La montée en puissance des géants du numérique, Netflix, YouTube, Disney et les autres, a coupé les ailes de la télévision anglophone et met sérieusement en danger la télévision québécoise. Les géants du numérique accaparent entre 75 à 80 % de toute la publicité canadienne. La publicité était vitale non seulement pour notre télévision, mais pour tous nos médias. Depuis que nos annonceurs ont migré vers les géants américains, c’est toute notre infrastructure médiatique qui s’effondre. Les journaux et les magazines ferment, les radios périclitent et nos réseaux de télévisions étouffent.
C’est dire l’inconscience crasse des sénateurs qui ont retardé l’adoption du projet de loi C-11 qui obligera les géants à contribuer à notre système de radiodiffusion. Ils ne manqueront non plus de mettre des bâtons dans les roues du projet C-18, qui obligera les géants à compenser nos médias d’information pour les profits qu’ils tirent de la diffusion de leur contenu.
Tous concernés
Chaque jour où les géants du numérique continuent d’exploiter nos ressources publicitaires sans aucun retour de leur part, les médias canadiens qui ont résisté jusqu’ici font un pas de plus vers la faillite, malgré toutes les béquilles que les gouvernements ont mises à leur disposition. Les béquilles sont nombreuses : des centaines de millions en crédits d’impôt, un demi-milliard du Fonds des médias et de divers Fonds indépendants dont celui des petits marchés et celui pour les nouvelles locales. Sans compter 1,2 milliard de dollars du fédéral pour CBC/Radio-Canada.

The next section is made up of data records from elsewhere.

Path2Models BMID000000140413: Glucosinolate biosynthesis
Organism: Pirellula staleyi (strain ATCC 27377 / DSM 6068 / ICPB 4128)
3 reactions and 1 gene.
The model assigns no subsystems; reactions are grouped by the KEGG pathway of their KEGG reaction. Arrows are two-way because the pipeline did not curate directions.

1. L-Valine:2-oxoglutarate aminotransferase, EC 2.6.1.42, 2.6.1.6
   3-methyl-2-oxobutanoate + L-glutamate ⇌ L-valine zwitterion + 2-oxoglutarate  (intracellular)
   Genes: Psta_0643

2. L-Isoleucine:2-oxoglutarate aminotransferase, EC 2.6.1.42, 2.6.1.67
   2-oxoglutarate + L-isoleucine zwitterion ⇌ (S)-3-methyl-2-oxovalerate + L-glutamate  (intracellular)
   Genes: Psta_0643

3. L-Leucine:2-oxoglutarate aminotransferase, EC 2.6.1.42, 2.6.1.6, 2.6.1.67
   4-methyl-2-oxopentanoate + L-glutamate ⇌ L-leucine zwitterion + 2-oxoglutarate  (intracellular)
   Genes: Psta_0643
Transport, periplasmatic in Escherichia coli O111 H11 str CVM9534 (part 4 of 6)
Subsystem of AGORA2 Escherichia coli O111 H11 str CVM9534, a genome-scale metabolic model of Escherichia coli O111 H11 str CVM9534, version 2.01. It holds 1140 reactions.

- ATP [cytosol] + Glycyl-L-asparagine [periplasm] + H2O [cytosol] → ADP [cytosol] + Glycyl-L-asparagine [cytosol] + H+ [cytosol] + phosphate [cytosol]. Glycyl-L-asparagine transport via ABC system, periplasmatic, no gene assigned.
- Glycyl-L-aspartate [extracellular space] ⇌ Glycyl-L-aspartate [periplasm]. Glycyl-L-aspartate diffusion extracellular to periplasm, no gene assigned.
- ATP [cytosol] + Glycyl-L-aspartate [periplasm] + H2O [cytosol] → ADP [cytosol] + Glycyl-L-aspartate [cytosol] + H+ [cytosol] + phosphate [cytosol]. Glycyl-L-aspartate transport via ABC system, periplasmatic, no gene assigned.
- glycine betaine [extracellular space] ⇌ glycine betaine [periplasm]. glycine betaine diffusion extracellular to periplasm, no gene assigned.
- ATP [cytosol] + glycine betaine [periplasm] + H2O [cytosol] → ADP [cytosol] + glycine betaine [cytosol] + H+ [cytosol] + phosphate [cytosol]. Glycine betaine transport via ABC system, periplasmatic, no gene assigned.
- glycine betaine [periplasm] + H+ [periplasm] ⇌ glycine betaine [cytosol] + H+ [cytosol]. Glycine betaine transport via proton symport, reversible, periplasmatic, no gene assigned.
- Glycerol 3-phosphate [extracellular space] ⇌ Glycerol 3-phosphate [periplasm]. Glycerol 3-phosphate diffusion extracellular to periplasm, no gene assigned.
- ATP [cytosol] + Glycerol 3-phosphate [periplasm] + H2O [cytosol] → ADP [cytosol] + Glycerol 3-phosphate [cytosol] + H+ [cytosol] + phosphate [cytosol]. sn-Glycerol 3-phosphate transport via ABC system, periplasmatic (EC 3.6.3.20), no gene assigned.
- Glycerol 3-phosphate [periplasm] + H+ [periplasm] → Glycerol 3-phosphate [cytosol] + H+ [cytosol]. glycerol-3-phosphate transport in via proton symport irreversible, periplasmatic, no gene assigned.
- Gly-Cys [extracellular space] ⇌ Gly-Cys [periplasm]. Gly-Cys diffusion extracellular to periplasm, no gene assigned.
- ATP [cytosol] + Gly-Cys [periplasm] + H2O [cytosol] → ADP [cytosol] + Gly-Cys [cytosol] + H+ [cytosol] + phosphate [cytosol]. Gly-Cys ABC transporter, periplasmatic, no gene assigned.
- Glycerol [extracellular space] ⇌ Glycerol [periplasm]. Glycerol diffusion extracellular to periplasm, no gene assigned.
- Glycerol [cytosol] ⇌ Glycerol [periplasm]. Glycerol Transport via Channel, periplasmatic, no gene assigned.
- Glycyl-L-glutamine [extracellular space] ⇌ Glycyl-L-glutamine [periplasm]. Glycyl-L-glutamine diffusion extracellular to periplasm, no gene assigned.
- ATP [cytosol] + Glycyl-L-glutamine [periplasm] + H2O [cytosol] → ADP [cytosol] + Glycyl-L-glutamine [cytosol] + H+ [cytosol] + phosphate [cytosol]. Glycyl-L-glutamine transport via ABC system, periplasmatic, no gene assigned.
- Glycyl-L-glutamate [extracellular space] ⇌ Glycyl-L-glutamate [periplasm]. Glycyl-L-glutamate diffusion extracellular to periplasm, no gene assigned.
- ATP [cytosol] + Glycyl-L-glutamate [periplasm] + H2O [cytosol] → ADP [cytosol] + Glycyl-L-glutamate [cytosol] + H+ [cytosol] + phosphate [cytosol]. Glycyl-L-glutamate transport via ABC system, periplasmatic, no gene assigned.
- Glycylleucine [extracellular space] ⇌ Glycylleucine [periplasm]. Glycylleucine diffusion extracellular to periplasm, no gene assigned.
- Glycylleucine [periplasm] + H+ [periplasm] → Glycylleucine [cytosol] + H+ [cytosol]. Transport of Glycylleucine by the Apical Pept1 Amino Acid Transporters, periplasmatic, no gene assigned.
- Glycyl-L-methionine [extracellular space] ⇌ Glycyl-L-methionine [periplasm]. Glycyl-L-methionine diffusion extracellular to periplasm, no gene assigned.
- ATP [cytosol] + Glycyl-L-methionine [periplasm] + H2O [cytosol] → ADP [cytosol] + Glycyl-L-methionine [cytosol] + H+ [cytosol] + phosphate [cytosol]. Glycyl-L-methionine transport via ABC system, periplasmatic, no gene assigned.
- Glycylphenylalanine [extracellular space] ⇌ Glycylphenylalanine [periplasm]. Glycylphenylalanine diffusion extracellular to periplasm, no gene assigned.
- ATP [cytosol] + Glycylphenylalanine [periplasm] + H2O [cytosol] → ADP [cytosol] + Glycylphenylalanine [cytosol] + H+ [cytosol] + phosphate [cytosol]. Glycyl-L-phenylalanine transport via ABC system, periplasmatic, no gene assigned.
- Glycylproline [extracellular space] ⇌ Glycylproline [periplasm]. Glycylproline diffusion extracellular to periplasm, no gene assigned.
- ATP [cytosol] + Glycylproline [periplasm] + H2O [cytosol] → ADP [cytosol] + Glycylproline [cytosol] + H+ [cytosol] + phosphate [cytosol]. Glycyl-L-proline transport via ABC system, periplasmatic, no gene assigned.
- Glycyl-L-tyrosine [extracellular space] ⇌ Glycyl-L-tyrosine [periplasm]. Glycyl-L-tyrosine diffusion extracellular to periplasm, no gene assigned.
- ATP [cytosol] + Glycyl-L-tyrosine [periplasm] + H2O [cytosol] → ADP [cytosol] + Glycyl-L-tyrosine [cytosol] + H+ [cytosol] + phosphate [cytosol]. Glycyl-L-tyrosine transport via ABC system, periplasmatic, no gene assigned.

Nous sommes tous concernés par l’enjeu que représentent l’adoption et l’entrée en vigueur de ces deux lois. Si les géants du numérique ne laissent pas bientôt au Canada un certain pourcentage des revenus qu’ils font ici, il faudra tôt ou tard oublier la télévision que l’on connaît et l’information que l’on reçoit. Ainsi disparaîtront notre identité et notre culture.